Our cash conversion cycle decreased one day at February 2, 2007 from February 3, 2006. This decline was driven by a
two-day increase in days of sales outstanding largely attributed to higher percentage of our revenue coming from outside
the U.S., where payment terms are customarily longer and a higher percentage of revenue occurring at the end of the
period. This decline was offset by a one-day increase in days in accounts payable largely attributed to an increase in the
number of suppliers with extended payment terms as compared to Fiscal 2006.
We defer the cost of revenue associated with customer shipments not yet recognized as revenue until they are delivered.
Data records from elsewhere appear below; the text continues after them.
Set: chlortalidone-3198
Species: Homo sapiens
Database: Enrichr library Old CMAP
Set type: genes differentially expressed after treatment with a drug or compound
Resource: http://www.broadinstitute.org/cmap/

Up-regulated or higher (100):
- ABCA7 (ATP binding cassette subfamily A member 7)
- ABCA8 (ATP binding cassette subfamily A member 8)
- ADAM8 (ADAM metallopeptidase domain 8)
- AFDN (afadin, adherens junction formation factor)
- ALOX12 (arachidonate 12-lipoxygenase, 12S type)
- APOC4 (apolipoprotein C4)
- ASPN (asporin)
- ATN1 (atrophin 1)
- BEGAIN (brain enriched guanylate kinase associated)
- BGN (biglycan)
- BTN3A3 (butyrophilin subfamily 3 member A3)
- BTRC (beta-transducin repeat containing E3 ubiquitin protein ligase)
- C1orf21 (chromosome 1 open reading frame 21)
- CACNA1D (calcium voltage-gated channel subunit alpha1 D)
- CCL23 (C-C motif chemokine ligand 23)
- CCR5 (C-C motif chemokine receptor 5)
- CD36 (CD36 molecule (CD36 blood group))
- CD58 (CD58 molecule)
- CD6 (CD6 molecule)
- CFLAR (CASP8 and FADD like apoptosis regulator)
- CNTNAP2 (contactin associated protein 2)
- COL14A1 (collagen type XIV alpha 1 chain)
- CORO2B (coronin 2B)
- CPB1 (carboxypeptidase B1)
- CR1 (complement C3b/C4b receptor 1 (Knops blood group))
- CREM (cAMP responsive element modulator)
- CSDC2 (cold shock domain containing C2)
- CXCL6 (C-X-C motif chemokine ligand 6)
- CYP3A5 (cytochrome P450 family 3 subfamily A member 5)
- DCBLD2 (discoidin, CUB and LCCL domain containing 2)
- DGCR8 (DGCR8 microprocessor complex subunit)
- DPYS (dihydropyrimidinase)
- EDN1 (endothelin 1)
- EFEMP2 (EGF-like fibulin extracellular matrix protein 2)
- ENPP1 (ectonucleotide pyrophosphatase/phosphodiesterase 1)
- FSCN1 (fascin actin-bundling protein 1)
- GJA4 (gap junction protein alpha 4)
- GLUD2 (glutamate dehydrogenase 2)
- GPC3 (glypican 3)
- GPR27 (G protein-coupled receptor 27)
- GPR85 (G protein-coupled receptor 85)
- GSK3A (glycogen synthase kinase 3 alpha)
- HBS1L (HBS1 like translational GTPase)
- HFE (homeostatic iron regulator)
- HLA-DPA1 (major histocompatibility complex, class II, DP alpha 1)
- IL2 (interleukin 2)
- INPP5B (inositol polyphosphate-5-phosphatase B)
- KCNAB2 (potassium voltage-gated channel subfamily A regulatory beta subunit 2)
- KCNQ2 (potassium voltage-gated channel subfamily Q member 2)
- KLHL22 (kelch like family member 22)
- KMT5A (lysine methyltransferase 5A)
- KRT15 (keratin 15)
- KRT6B (keratin 6B)
- MAN1C1 (mannosidase alpha class 1C member 1)
- MGAT2 (alpha-1,6-mannosyl-glycoprotein 2-beta-N-acetylglucosaminyltransferase)
- MSR1 (macrophage scavenger receptor 1)
- MUC2 (mucin 2, oligomeric mucus/gel-forming)
- MYCN (MYCN proto-oncogene, bHLH transcription factor)
- MYH14 (myosin heavy chain 14)
- NEUROD1 (neuronal differentiation 1)
- NMUR1 (neuromedin U receptor 1)
- NOS1AP (nitric oxide synthase 1 adaptor protein)
- NOX5 (NADPH oxidase 5)
- NR4A2 (nuclear receptor subfamily 4 group A member 2)
- NT5M (5',3'-nucleotidase, mitochondrial)
- ODAD2 (outer dynein arm docking complex subunit 2)
- OR1D2 (olfactory receptor family 1 subfamily D member 2)
- OR1G1 (olfactory receptor family 1 subfamily G member 1)
- OR7C1 (olfactory receptor family 7 subfamily C member 1)
- OSGIN2 (oxidative stress induced growth inhibitor family member 2)
- PAK1 (p21 (RAC1) activated kinase 1)
- PDE7B (phosphodiesterase 7B)
- PLEKHH3 (pleckstrin homology, MyTH4 and FERM domain containing H3)
- PRSS12 (serine protease 12)
- PSD4 (pleckstrin and Sec7 domain containing 4)
- PTEN (phosphatase and tensin homolog)
- PXDC1 (PX domain containing 1)
- RBFOX1 (RNA binding fox-1 homolog 1)
- RNF5 (ring finger protein 5)
- RTEL1 (regulator of telomere elongation helicase 1)
- SIGLEC6 (sialic acid binding Ig like lectin 6)
- SIRT5 (sirtuin 5)
- SLC25A30 (solute carrier family 25 member 30)
- SLC5A5 (solute carrier family 5 member 5)
- SLC7A9 (solute carrier family 7 member 9)
- SLPI (secretory leukocyte peptidase inhibitor)
- SOAT2 (sterol O-acyltransferase 2)
- SRSF5 (serine and arginine rich splicing factor 5)
- STX7 (syntaxin 7)
- TAS2R10 (taste 2 receptor member 10)
- TBX2 (T-box transcription factor 2)
- THY1 (Thy-1 cell surface antigen)
- TLX2 (T cell leukemia homeobox 2)
- TNS1 (tensin 1)
- TRIM21 (tripartite motif containing 21)
- TUBB1 (tubulin beta 1 class VI)
- ULBP1 (UL16 binding protein 1)
- ZFYVE9 (zinc finger FYVE-type containing 9)
- ZNF280B (zinc finger protein 280B)
- ZNF287 (zinc finger protein 287)

Down-regulated or lower (100):
SOCS7, RPL10L, RELN, QSER1, SLC39A1, FAM186A, LDHB, TGFB1I1, PLEKHO2, ITPKB, KRTAP2-4, GRTP1, OTUB2, SLC44A1, DYRK3, POM121, RUNDC3B, CLSPN, NRSN2, DPY19L1P1, IL15RA, MYOZ3, CRYBB2P1, HOXC8, ABCC2,
LRP3, CSF1R, KLF2, ZNF767P, PCDHB3, SSBP3, ANKFY1, HOXC10, RNF122, KDM5C, GPX1, SAA4, OAS3, ARHGDIB, MCOLN3, RAD54L2, GABRG2, H2BC4, FAM53B, ELAVL3, DNMT3A, ALOX5AP, ZBTB48, DAGLA, CXCR2,
VIM, CYP26A1, GSTCD, SPHK1, RASL11B, CCDC85C, CLCN6, WDCP, PSAT1, HNRNPA3P1, TPT1P8, HIVEP3, STARD3, UBQLN4, AXIN1, MTA2, TRMT9B, SRGN, ITGA10, KIF13A, ACSF2, XK, ZNF227, ERN2, ITGA3,
MAPK8IP1, C8ORF60, PLEKHF1, ADCY6, KRT13, NDOR1, ARHGEF17, NFKBIL1, EXD3, FAM169A, SCUBE2, FANCE, CHMP6, SNAPC2, LYZ, TTC33, CRYBG3, NIPAL2, TRPM4, A4GALT, ANXA2P3, ZNF74, CDKN2D, TRAPPC14, B3GNT3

These deferred costs are included in our reported days of sales outstanding because we believe it presents a more
accurate presentation of our days of sales outstanding and cash conversion cycle. These deferred costs are recorded in
other current assets in our Consolidated Statements of Financial Position and totaled $424 million, $417 million, and
$361 million at February 2, 2007, February 3, 2006 and January 28, 2005, respectively.
Investing Activities — Cash provided by investing activities during Fiscal 2007 was $1.0 billion, as compared to $4.1 billion
provided in Fiscal 2006 and $1.7 billion used in Fiscal 2005. Cash generated or used in investing activities principally
consists of net maturities and sales or purchases of investments, net of capital expenditures for property, plant, and
equipment. In Fiscal 2007 compared to Fiscal 2006, we had a lower amount of proceeds from maturities and sales of
investments, and this was partially offset by an increase in capital expenditures as we continued to focus on investing in our
global infrastructure in order to support our rapid global growth.
Financing Activities — Cash used in financing activities during Fiscal 2007 was $2.6 billion, as compared to $6.3 billion in
Fiscal 2006 and $3.1 billion in Fiscal 2005. Financing activities primarily consist of the repurchase of our common stock,
partially offset by proceeds from the issuance of common stock under employee stock plans and other items. In Fiscal
2007, the year-over-year decrease in cash used in financing activities is due primarily to the suspension of our share
repurchase program in September 2006. During Fiscal 2007, we repurchased approximately 118 million shares at an
aggregate cost of $3.0 billion compared to 204 million shares at an aggregate cost of $7.2 billion in Fiscal 2006 and
119 million shares at an aggregate cost of $4.2 billion in Fiscal 2005. In Fiscal 2006, the increase in share repurchases
compared to Fiscal 2005 drove the year-over-year increase in cash used in financing activities.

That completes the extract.